● Task prompt
Once you find the line with "Step 6: delta-Tocopherol" in the entries below, return exactly every line from it through the line with "Step 1: Chorismate".

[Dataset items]
Organism: Lupinus albus
Source: MapMan bin assignment (PLAZA 5.0)

Xylosyltransferase (8):
Lalb_Chr13g0301481, Lalb_Chr13g0301531, Lalb_Chr01g0018481, Lalb_Chr14g0361871, Lalb_Chr21g0315321, Lalb_Chr08g0244211, Lalb_Chr13g0301511, Lalb_Chr13g0301501

MapMan bin: Cell wall organisation > pectin > xylogalacturonan > biosynthesis
Identifier: 21.3.4.1
Parent terms: is a Cell wall organisation > pectin > xylogalacturonan
Child terms with annotated genes: Cell wall organisation > pectin > xylogalacturonan > biosynthesis > xylogalacturonan xylosyltransferase (8)
Reaction sequence 1:
Step 1: Phytyl diphosphate + Homogentisate => 2-Methyl-6-phytylquinol. Phytyl diphosphate + Homogentisate <=> 2-Methyl-6-phytylquinol + Diphosphate + CO2 (R07500, EC 2.5.1.115). Catalysed by homogentisate phytyltransferase / homogentisate geranylgeranyltransferase: 103320912, HPT1 (103323537).
Step 2: 2-Methyl-6-phytylquinol => 2,3-Dimethyl-5-phytylquinol. 2-Methyl-6-phytylquinol + S-Adenosyl-L-methionine <=> 2,3-Dimethyl-5-phytylquinol + S-Adenosyl-L-homocysteine (R07501, EC 2.1.1.295). Catalysed by MPBQ/MSBQ methyltransferase: 103323966, APG1 (103334183).
Step 3: 2,3-Dimethyl-5-phytylquinol <=> gamma-Tocopherol (R07502, EC 5.5.1.24). Catalysed by tocopherol cyclase: VTE1 (103320200).
Step 4: gamma-Tocopherol => alpha-Tocopherol. S-Adenosyl-L-methionine + gamma-Tocopherol <=> S-Adenosyl-L-homocysteine + alpha-Tocopherol (R07236, EC 2.1.1.95). Catalysed by tocopherol O-methyltransferase: G-TMT (103339737).
Step 5: From the product of step 1: 2-Methyl-6-phytylquinol <=> delta-Tocopherol (R07503, EC 5.5.1.24). Catalysed by tocopherol cyclase: VTE1.
Step 6: delta-Tocopherol => beta-Tocopherol. delta-Tocopherol + S-Adenosyl-L-methionine <=> beta-Tocopherol + S-Adenosyl-L-homocysteine (R07504, EC 2.1.1.95). Catalysed by tocopherol O-methyltransferase: G-TMT.
Step 7: From the substrate of step 1: Geranylgeranyl diphosphate + Homogentisate => 6-Geranylgeranyl-2-methylbenzene-1,4-diol. Geranylgeranyl diphosphate + Homogentisate <=> Diphosphate + 6-Geranylgeranyl-2-methylbenzene-1,4-diol + CO2 (R10708, EC 2.5.1.116). Catalysed by homogentisate phytyltransferase / homogentisate geranylgeranyltransferase: 103320912, HPT1.
Step 8: 6-Geranylgeranyl-2-methylbenzene-1,4-diol => 6-Geranylgeranyl-2,3-dimethylbenzene-1,4-diol. S-Adenosyl-L-methionine + 6-Geranylgeranyl-2-methylbenzene-1,4-diol <=> S-Adenosyl-L-homocysteine + 6-Geranylgeranyl-2,3-dimethylbenzene-1,4-diol (R10710, EC 2.1.1.295). Catalysed by MPBQ/MSBQ methyltransferase: 103323966, APG1.
Step 9: 6-Geranylgeranyl-2,3-dimethylbenzene-1,4-diol => gamma-Tocotrienol. gamma-Tocotrienol <=> 6-Geranylgeranyl-2,3-dimethylbenzene-1,4-diol (R10624, EC 5.5.1.24). Catalysed by tocopherol cyclase: VTE1.
Step 10: gamma-Tocotrienol => alpha-Tocotrienol. S-Adenosyl-L-methionine + gamma-Tocotrienol <=> S-Adenosyl-L-homocysteine + alpha-Tocotrienol (R10491, EC 2.1.1.95). Catalysed by tocopherol O-methyltransferase: G-TMT.
Step 11: From the product of step 7: 6-Geranylgeranyl-2-methylbenzene-1,4-diol => delta-Tocotrienol. delta-Tocotrienol <=> 6-Geranylgeranyl-2-methylbenzene-1,4-diol (R10623, EC 5.5.1.24). Catalysed by tocopherol cyclase: VTE1.
Step 12: delta-Tocotrienol => beta-Tocotrienol. S-Adenosyl-L-methionine + delta-Tocotrienol <=> S-Adenosyl-L-homocysteine + beta-Tocotrienol (R10492, EC 2.1.1.95). Catalysed by tocopherol O-methyltransferase: G-TMT.

Reaction sequence 2:
Step 1: Chorismate <=> Isochorismate (R01717, EC 5.4.4.2). Catalysed by menaquinone-specific isochorismate synthase: 103338412; isochorismate synthase / 2-succinyl-5-enolpyruvyl-6-hydroxy-3-cyclohexene-1-carboxylate synthase / 2-succinyl-6-hydroxy-2,4-cyclohexadiene-1-carboxylate synthase / o-succinylbenzoate synthase: PHYLLO (103342087).
Step 2: Isochorismate => 2-Succinyl-5-enolpyruvyl-6-hydroxy-3-cyclohexene-1-carboxylate. Isochorismate + 2-Oxoglutarate <=> 2-Succinyl-5-enolpyruvyl-6-hydroxy-3-cyclohexene-1-carboxylate + CO2 (R08165, EC 2.2.1.9). Catalysed by isochorismate synthase / 2-succinyl-5-enolpyruvyl-6-hydroxy-3-cyclohexene-1-carboxylate synthase / 2-succinyl-6-hydroxy-2,4-cyclohexadiene-1-carboxylate synthase / o-succinylbenzoate synthase: PHYLLO.
Step 3: 2-Succinyl-5-enolpyruvyl-6-hydroxy-3-cyclohexene-1-carboxylate => (1R,6R)-6-Hydroxy-2-succinylcyclohexa-2,4-diene-1-carboxylate. 2-Succinyl-5-enolpyruvyl-6-hydroxy-3-cyclohexene-1-carboxylate <=> (1R,6R)-6-Hydroxy-2-succinylcyclohexa-2,4-diene-1-carboxylate + Pyruvate (R08166, EC 4.2.99.20). Catalysed by isochorismate synthase / 2-succinyl-5-enolpyruvyl-6-hydroxy-3-cyclohexene-1-carboxylate synthase / 2-succinyl-6-hydroxy-2,4-cyclohexadiene-1-carboxylate synthase / o-succinylbenzoate synthase: PHYLLO.
Step 4: (1R,6R)-6-Hydroxy-2-succinylcyclohexa-2,4-diene-1-carboxylate => 2-Succinylbenzoate. 2-Succinylbenzoate + H2O <=> (1R,6R)-6-Hydroxy-2-succinylcyclohexa-2,4-diene-1-carboxylate (R04031, EC 4.2.1.113). Catalysed by isochorismate synthase / 2-succinyl-5-enolpyruvyl-6-hydroxy-3-cyclohexene-1-carboxylate synthase / 2-succinyl-6-hydroxy-2,4-cyclohexadiene-1-carboxylate synthase / o-succinylbenzoate synthase: PHYLLO.
Step 5: 2-Succinylbenzoate => 2-Succinylbenzoyl-CoA. ATP + 2-Succinylbenzoate + CoA <=> AMP + Diphosphate + 2-Succinylbenzoyl-CoA (R04030, EC 6.2.1.26). Catalysed by o-succinylbenzoate---CoA ligase: AAE14 (103325232).
Step 6: 2-Succinylbenzoyl-CoA <=> 1,4-Dihydroxy-2-naphthoyl-CoA. 2-Succinylbenzoyl-CoA <=> 1,4-Dihydroxy-2-naphthoyl-CoA + H2O (R07263, EC 4.1.3.36). Catalysed by naphthoate synthase: ECHID (103321781).
Step 7: 1,4-Dihydroxy-2-naphthoyl-CoA => 1,4-Dihydroxy-2-naphthoate. 1,4-Dihydroxy-2-naphthoyl-CoA + H2O <=> 1,4-Dihydroxy-2-naphthoate + CoA (R07262, EC 3.1.2.28). Catalysed by 1,4-dihydroxy-2-naphthoyl-CoA hydrolase: 103328910, 103328913.
Step 8: 1,4-Dihydroxy-2-naphthoate => 2-Carboxy-1,4-naphthoquinone. Reaction R12254. No gene of this genome is placed on this step.
Step 9: 2-Carboxy-1,4-naphthoquinone + Phytyl diphosphate => 2-Phytyl-1,4-naphthoquinone. Phytyl diphosphate + 2-Carboxy-1,4-naphthoquinone <=> 2-Phytyl-1,4-naphthoquinone + Diphosphate + CO2 (R12255, EC 2.5.1.130). Catalysed by 2-carboxy-1,4-naphthoquinone phytyltransferase: ABC4 (103336024).
Step 10: 2-Phytyl-1,4-naphthoquinone => Demethylphylloquinol. 2-Phytyl-1,4-naphthoquinone + NADPH + H+ <=> Demethylphylloquinol + NADP+ (R11061, EC 1.6.5.12). Catalysed by demethylphylloquinone reductase: NDC1 (103337243).
Step 11: Demethylphylloquinol => Phylloquinol. Demethylphylloquinol + S-Adenosyl-L-methionine <=> Phylloquinol + S-Adenosyl-L-homocysteine (R04994, EC 2.1.1.329). Catalysed by demethylphylloquinol methyltransferase: MENG (103321798).

Reaction sequence 3:
Step 1: Homogentisate + all-trans-Nonaprenyl diphosphate => 2-Methyl-6-solanyl-1,4-benzoquinol. Homogentisate + all-trans-Nonaprenyl diphosphate <=> 2-Methyl-6-solanyl-1,4-benzoquinol + Diphosphate + CO2 (R08782, EC 2.5.1.117). Catalysed by homogentisate solanesyltransferase: 103339596.
Step 2: 2-Methyl-6-solanyl-1,4-benzoquinol => Plastoquinol-9. S-Adenosyl-L-methionine + 2-Methyl-6-solanyl-1,4-benzoquinol <=> S-Adenosyl-L-homocysteine + Plastoquinol-9 (R10709, EC 2.1.1.295). Catalysed by MPBQ/MSBQ methyltransferase: 103323966, APG1.
Organism: Carpinus fangiana
Source: MapMan bin assignment (PLAZA 5.0)

Genes assigned to this bin (2):
- Cfa025312
- Cfa018044

MapMan bin: Chromatin organisation > post-translational histone modification > histone acetylation > NuA4 histone acetyltransferase complex > TINTIN module > methylation reader component MRG
Identifier: 12.3.1.1.3.2
Parent terms: is a Chromatin organisation > post-translational histone modification > histone acetylation > NuA4 histone acetyltransferase complex > TINTIN module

● Completed task
Step 6: delta-Tocopherol => beta-Tocopherol. delta-Tocopherol + S-Adenosyl-L-methionine <=> beta-Tocopherol + S-Adenosyl-L-homocysteine (R07504, EC 2.1.1.95). Catalysed by tocopherol O-methyltransferase: G-TMT.
Step 7: From the substrate of step 1: Geranylgeranyl diphosphate + Homogentisate => 6-Geranylgeranyl-2-methylbenzene-1,4-diol. Geranylgeranyl diphosphate + Homogentisate <=> Diphosphate + 6-Geranylgeranyl-2-methylbenzene-1,4-diol + CO2 (R10708, EC 2.5.1.116). Catalysed by homogentisate phytyltransferase / homogentisate geranylgeranyltransferase: 103320912, HPT1.
Step 8: 6-Geranylgeranyl-2-methylbenzene-1,4-diol => 6-Geranylgeranyl-2,3-dimethylbenzene-1,4-diol. S-Adenosyl-L-methionine + 6-Geranylgeranyl-2-methylbenzene-1,4-diol <=> S-Adenosyl-L-homocysteine + 6-Geranylgeranyl-2,3-dimethylbenzene-1,4-diol (R10710, EC 2.1.1.295). Catalysed by MPBQ/MSBQ methyltransferase: 103323966, APG1.
Step 9: 6-Geranylgeranyl-2,3-dimethylbenzene-1,4-diol => gamma-Tocotrienol. gamma-Tocotrienol <=> 6-Geranylgeranyl-2,3-dimethylbenzene-1,4-diol (R10624, EC 5.5.1.24). Catalysed by tocopherol cyclase: VTE1.
Step 10: gamma-Tocotrienol => alpha-Tocotrienol. S-Adenosyl-L-methionine + gamma-Tocotrienol <=> S-Adenosyl-L-homocysteine + alpha-Tocotrienol (R10491, EC 2.1.1.95). Catalysed by tocopherol O-methyltransferase: G-TMT.
Step 11: From the product of step 7: 6-Geranylgeranyl-2-methylbenzene-1,4-diol => delta-Tocotrienol. delta-Tocotrienol <=> 6-Geranylgeranyl-2-methylbenzene-1,4-diol (R10623, EC 5.5.1.24). Catalysed by tocopherol cyclase: VTE1.
Step 12: delta-Tocotrienol => beta-Tocotrienol. S-Adenosyl-L-methionine + delta-Tocotrienol <=> S-Adenosyl-L-homocysteine + beta-Tocotrienol (R10492, EC 2.1.1.95). Catalysed by tocopherol O-methyltransferase: G-TMT.

Reaction sequence 2:
Step 1: Chorismate <=> Isochorismate (R01717, EC 5.4.4.2). Catalysed by menaquinone-specific isochorismate synthase: 103338412; isochorismate synthase / 2-succinyl-5-enolpyruvyl-6-hydroxy-3-cyclohexene-1-carboxylate synthase / 2-succinyl-6-hydroxy-2,4-cyclohexadiene-1-carboxylate synthase / o-succinylbenzoate synthase: PHYLLO (103342087).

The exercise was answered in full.